Карта была сделана триста лет назад, скопирована с оригинала… Нет, с другой копии, семисот… семисотшестидесятитрехлетней. А та была скопирована с копии, у которой, видимо, дата отсутствовала, поскольку в легенде карты не значилась.

– А что, ее не хватились за полста-то лет? – удивленно спросил я.

– Я ее вообще нашел между протоколами, – мрачно ответил Петеан, – сложенную, как видите, в шестнадцать раз, хорошо еще, что бумага крепкая.

– Скопировать оставите? – жадно спросил я и задумался. Один к одному в ламинатор она не пройдет. Можно, конечно, отдельными листами, пронумеровать и сшить уже заламинированные…

– Это конечно, – терпеливо сказал Петеан, – у меня, собственно, к вам, э-э-э… вопрос. Вам не попадались карты расселения бухты? За любой период? А то, как вы видите, все красно, жилья всего ничего, из причалов только каменные, возле самого Моста. А вот кое-какие ингредиенты… которые сейчас фактически только на столах маги выращивают, видите, вот, вот? Целыми огородами же обозначены.

Действительно, вдоль узеньких полосок пологого берега, что лежали кое-где выше линии прилива, тянулись пометки, не похожие ни на жилье, ни на склады, ни на любые другие современные постройки. Кому сейчас в голову придет тратить место у Моста на огороды, когда можно поставить еще один склад или гостиницу? Или закрепить причал?

– Мне бы сравнить, – извиняющимся голосом сказал Петеан, – когда на берегу начали жить, а лучше – когда люпину и антисии перестало хватать магии.

– С первым, наверное, помогу, – сказал я, повспоминав, – что-то такое было.

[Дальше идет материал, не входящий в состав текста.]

  3'-Phosphoadenylyl sulfate <=> Adenylyl sulfate. 3'-Phosphoadenylyl sulfate + H2O <=> Adenylyl sulfate + Orthophosphate (R00508, EC 3.1.3.7). Catalysed by 3'(2'), 5'-bisphosphate nucleotidase: bpnt1 (138626682); Golgi-resident PAP phosphatase: bpnt2 (138637251).
  Sulfite <=> Sulfate. Sulfite + Oxygen + H2O <=> Sulfate + Hydrogen peroxide (R00533, EC 1.8.3.1). Catalysed by sulfite oxidase: suox (138627206).
  S-Sulfanylglutathione <=> Sulfite. S-Sulfanylglutathione + Oxygen + H2O <=> Glutathione + Sulfite (R08678, EC 1.13.11.18). Catalysed by sulfur dioxygenase: ethe1 (138623948).
  Methanethiol <=> Hydrogen sulfide. Methanethiol + Oxygen + H2O <=> Hydrogen sulfide + Formaldehyde + Hydrogen peroxide (R01851, EC 1.8.3.4). Catalysed by methanethiol oxidase: selenbp1 (138633831).
  Thiosulfate <=> Sulfite. Thiosulfate + Cyanide ion <=> Sulfite + Thiocyanate (R01931, EC 2.8.1.1). Catalysed by thiosulfate/3-mercaptopyruvate sulfurtransferase: 138615744, mpst (138622531).
  Carbamoyl phosphate <=> Ammonia + CO2. 2 ATP + Ammonia + CO2 + H2O <=> 2 ADP + Orthophosphate + Carbamoyl phosphate (R00149, EC 6.3.4.16). Catalysed by carbamoyl-phosphate synthase (ammonia): cps1 (138620898).
  D-Glucose 1-phosphate <=> UDP-glucose. UTP + D-Glucose 1-phosphate <=> Diphosphate + UDP-glucose (R00289, EC 2.7.7.9). Catalysed by UTP--glucose-1-phosphate uridylyltransferase: ugp2b (138634395), 138636700.
  UDP-glucose <=> UDP-glucuronate. UDP-glucose + H2O + 2 NAD+ <=> UDP-glucuronate + 2 NADH + 2 H+ (R00286, EC 1.1.1.22). Catalysed by UDPglucose 6-dehydrogenase: ugdh (138620379).
  O-Phospho-L-serine <=> L-Serine. O-Phospho-L-serine + H2O <=> L-Serine + Orthophosphate (R00582, EC 3.1.3.3). Catalysed by phosphoserine phosphatase: psph (138615969).
  Ethanol <=> Acetaldehyde. Ethanol + NADP+ <=> Acetaldehyde + NADPH + H+ (R00746, EC 1.1.1.2). Catalysed by alcohol dehydrogenase (NADP+): akr1a1a (138627191), akr1a1b (138633478).
  Ethanol <=> Acetaldehyde. Ethanol + NAD+ <=> Acetaldehyde + NADH + H+ (R00754, EC 1.1.1.1). Catalysed by S-(hydroxymethyl)glutathione dehydrogenase / alcohol dehydrogenase: 138622751, 138622753, 138633490.
  D-Fructose <=> D-Fructose 1-phosphate. ATP + D-Fructose <=> ADP + D-Fructose 1-phosphate (R00866, EC 2.7.1.3). Catalysed by ketohexokinase: khk (138614473).
  D-Fructose 1-phosphate <=> Glycerone phosphate. D-Fructose 1-phosphate <=> Glycerone phosphate + D-Glyceraldehyde (R02568, EC 4.1.2.13). Catalysed by fructose-bisphosphate aldolase, class I: aldoab, 138627519, aldoca, aldob, aldocb.
  alpha-D-Glucose <=> beta-D-Glucose (R01602, EC 5.1.3.3). Catalysed by aldose 1-epimerase: 138635199.
  D-Glucono-1,5-lactone <=> D-Gluconic acid. D-Glucono-1,5-lactone + H2O <=> D-Gluconic acid (R01519, EC 3.1.1.17). Catalysed by gluconolactonase: rgn (138634336).
  beta-D-Glucose <=> beta-D-Glucose 6-phosphate. ATP + beta-D-Glucose <=> ADP + beta-D-Glucose 6-phosphate (R01600, EC 2.7.1.1, 2.7.1.2). Catalysed by hexokinase: 138615699, hkdc1 (138618145), 138618150, hk2 (138622680), 138635534; glucokinase: gck (138626301).
  beta-D-Glucose <=> beta-D-Glucose 6-phosphate. beta-D-Glucose + ADP <=> beta-D-Glucose 6-phosphate + AMP (R09086, EC 2.7.1.147). Catalysed by ADP-dependent glucokinase: adpgk2 (138618171), adpgk (138619127).
  alpha-D-Glucose <=> alpha-D-Glucose 6-phosphate. ATP + alpha-D-Glucose <=> ADP + alpha-D-Glucose 6-phosphate (R01786, EC 2.7.1.1, 2.7.1.2). Catalysed by hexokinase: 138615699, hkdc1, 138618150, hk2, 138635534; glucokinase: gck.
  alpha-D-Glucose <=> alpha-D-Glucose 6-phosphate. alpha-D-Glucose + ADP <=> alpha-D-Glucose 6-phosphate + AMP (R09085, EC 2.7.1.147). Catalysed by ADP-dependent glucokinase: adpgk2, adpgk.
  D-Glucose 1-phosphate <=> alpha-D-Glucose 6-phosphate (R00959, EC 5.4.2.2). Catalysed by phosphoglucomutase: pgm1 (138624518), 138633298; phosphoglucomutase / phosphopentomutase: pgm2 (138620334).
  Butanoyl-CoA <=> Crotonoyl-CoA. Butanoyl-CoA + FAD <=> FADH2 + Crotonoyl-CoA (R01175, EC 1.3.8.1). Catalysed by butyryl-CoA dehydrogenase: acads (138622310).
  Benzoyl phosphate <=> Benzoate. Benzoyl phosphate + H2O <=> Benzoate + Orthophosphate (R01421, EC 3.6.1.7). Catalysed by acylphosphatase: 138627142, acyp1 (138632736).
  D-Glucuronate <=> D-Glucuronate 1-phosphate. ATP + D-Glucuronate <=> ADP + D-Glucuronate 1-phosphate (R01476, EC 2.7.1.43). Catalysed by glucuronokinase: gkup (138634504).
  Pyridoxal <=> 4-Pyridoxate. Pyridoxal + Oxygen + H2O <=> 4-Pyridoxate + Hydrogen peroxide (R01709, EC 1.2.3.1). Catalysed by aldehyde oxidase: aox6.
  Pyridoxamine <=> Pyridoxal. Pyridoxamine + H2O + Oxygen <=> Pyridoxal + Ammonia + Hydrogen peroxide (R01710, EC 1.4.3.5). Catalysed by pyridoxamine 5'-phosphate oxidase: pnpo (138624392).
  Pyridoxine <=> Pyridoxal. Pyridoxine + Oxygen <=> Pyridoxal + Hydrogen peroxide (R01711, EC 1.4.3.5). Catalysed by pyridoxamine 5'-phosphate oxidase: pnpo.
  L-Threonine <=> Glycine. L-Threonine <=> Glycine + Acetaldehyde (R00751, EC 4.1.2.48). Catalysed by threonine aldolase: tha1 (138636344).
  (S)-Lactate <=> Pyruvate. (S)-Lactate + NAD+ <=> Pyruvate + NADH + H+ (R00703, EC 1.1.1.27). Catalysed by L-lactate dehydrogenase: 138614867, ldhbb (138619024), ldha (138622812).
  epsilon-Caprolactone <=> 6-Hydroxyhexanoic acid. epsilon-Caprolactone + H2O <=> 6-Hydroxyhexanoic acid (R03751, EC 3.1.1.17). Catalysed by gluconolactonase: rgn.
  6-Hydroxyhexanoic acid <=> Adipate semialdehyde. 6-Hydroxyhexanoic acid + NADP+ <=> Adipate semialdehyde + NADPH + H+ (R05231, EC 1.1.1.2). Catalysed by alcohol dehydrogenase (NADP+): akr1a1a, akr1a1b.
  3-Hydroxy-3-(4-methylpent-3-en-1-yl)glutaryl-CoA <=> 7-Methyl-3-oxo-6-octenoyl-CoA. 3-Hydroxy-3-(4-methylpent-3-en-1-yl)glutaryl-CoA <=> 7-Methyl-3-oxo-6-octenoyl-CoA + Acetate (R08090, EC 4.1.3.4). Catalysed by hydroxymethylglutaryl-CoA lyase: hmgcll1 (138629958), hmgcl (138633428).
  3-Hydroxy-5-methylhex-4-enoyl-CoA <=> 5-Methyl-3-oxo-4-hexenoyl-CoA. 3-Hydroxy-5-methylhex-4-enoyl-CoA + NAD+ <=> 5-Methyl-3-oxo-4-hexenoyl-CoA + NADH + H+ (R08094, EC 1.1.1.35). Catalysed by 3-hydroxyacyl-CoA dehydrogenase: hadh.
  O-Phospho-L-serine <=> 3-Phosphonooxypyruvate. O-Phospho-L-serine + 2-Oxoglutarate <=> 3-Phosphonooxypyruvate + L-Glutamate (R04173, EC 2.6.1.52). Catalysed by phosphoserine aminotransferase: psat1 (138626327).
  Protoanemonin <=> cis-Acetylacrylate. Protoanemonin + H2O <=> cis-Acetylacrylate (R05510, EC 3.1.1.45). Catalysed by carboxymethylenebutenolidase: cmbl (138624918).
  cis-4-Carboxymethylenebut-2-en-4-olide <=> 2-Maleylacetate. cis-4-Carboxymethylenebut-2-en-4-olide + H2O <=> 2-Maleylacetate (R03893, EC 3.1.1.45). Catalysed by carboxymethylenebutenolidase: cmbl.
  Chloroacetaldehyde <=> Chloroacetic acid. Chloroacetaldehyde + NAD+ + H2O <=> Chloroacetic acid + NADH + H+ (R05286, EC 1.2.1.3). Catalysed by aldehyde dehydrogenase (NAD+): aldh16a1, 138631999, aldh3a2b, 138636739, 138636740.
  trans-3-Chloro-2-propene-1-ol <=> trans-3-Chloroallyl aldehyde. trans-3-Chloro-2-propene-1-ol + NAD+ <=> trans-3-Chloroallyl aldehyde + NADH + H+ (R05233, EC 1.1.1.1). Catalysed by S-(hydroxymethyl)glutathione dehydrogenase / alcohol dehydrogenase: 138622751, 138622753, 138633490.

Надо вспомнить только, в каком ящике. А вот насчет второго я даже не знаю, о чем вы.

Петеан жалобно заозирался, ища слова, и вдруг уставился в окно.

– Да-да, – сказал он, приободрившись, – как удачно. Давайте карту сложим, и я вам покажу кое-что.

Мы бережно в четыре руки сложили карту, я отнес ее вместе со схемой этажей в кабинет и там убрал в ящик с неоткопированным материалом.

Вернувшись, я обнаружил, что старичок влез на табурет и откручивает верхний шпингалет старой деревянной рамы.

– А вы ее на себя не уроните? Я, хм… вообще не знаю, открывается она или нет.

– Должна открыться, – пропыхтел Петеан, – только петли затянуло… Вот, все. Интересно, что вас поселили в доме окнами в бухту. Магам вообще-то нежелательно.

– Я не маг, – сказал я.

– Ах, дело же не в профессии, а в уязвимости. Впрочем, я думаю, сейчас эта традиция… Скорее пережиток, и все по той же причине.

Он поманил меня рукой, мы встали у окна плечом к плечу. Действительно, мы с ним были примерно одного роста. Надо запомнить – я небольшой.

Петеан смотрел в окно на бухту. Я тоже посмотрел туда – привычный пейзаж, – затем недоуменно поглядел на него.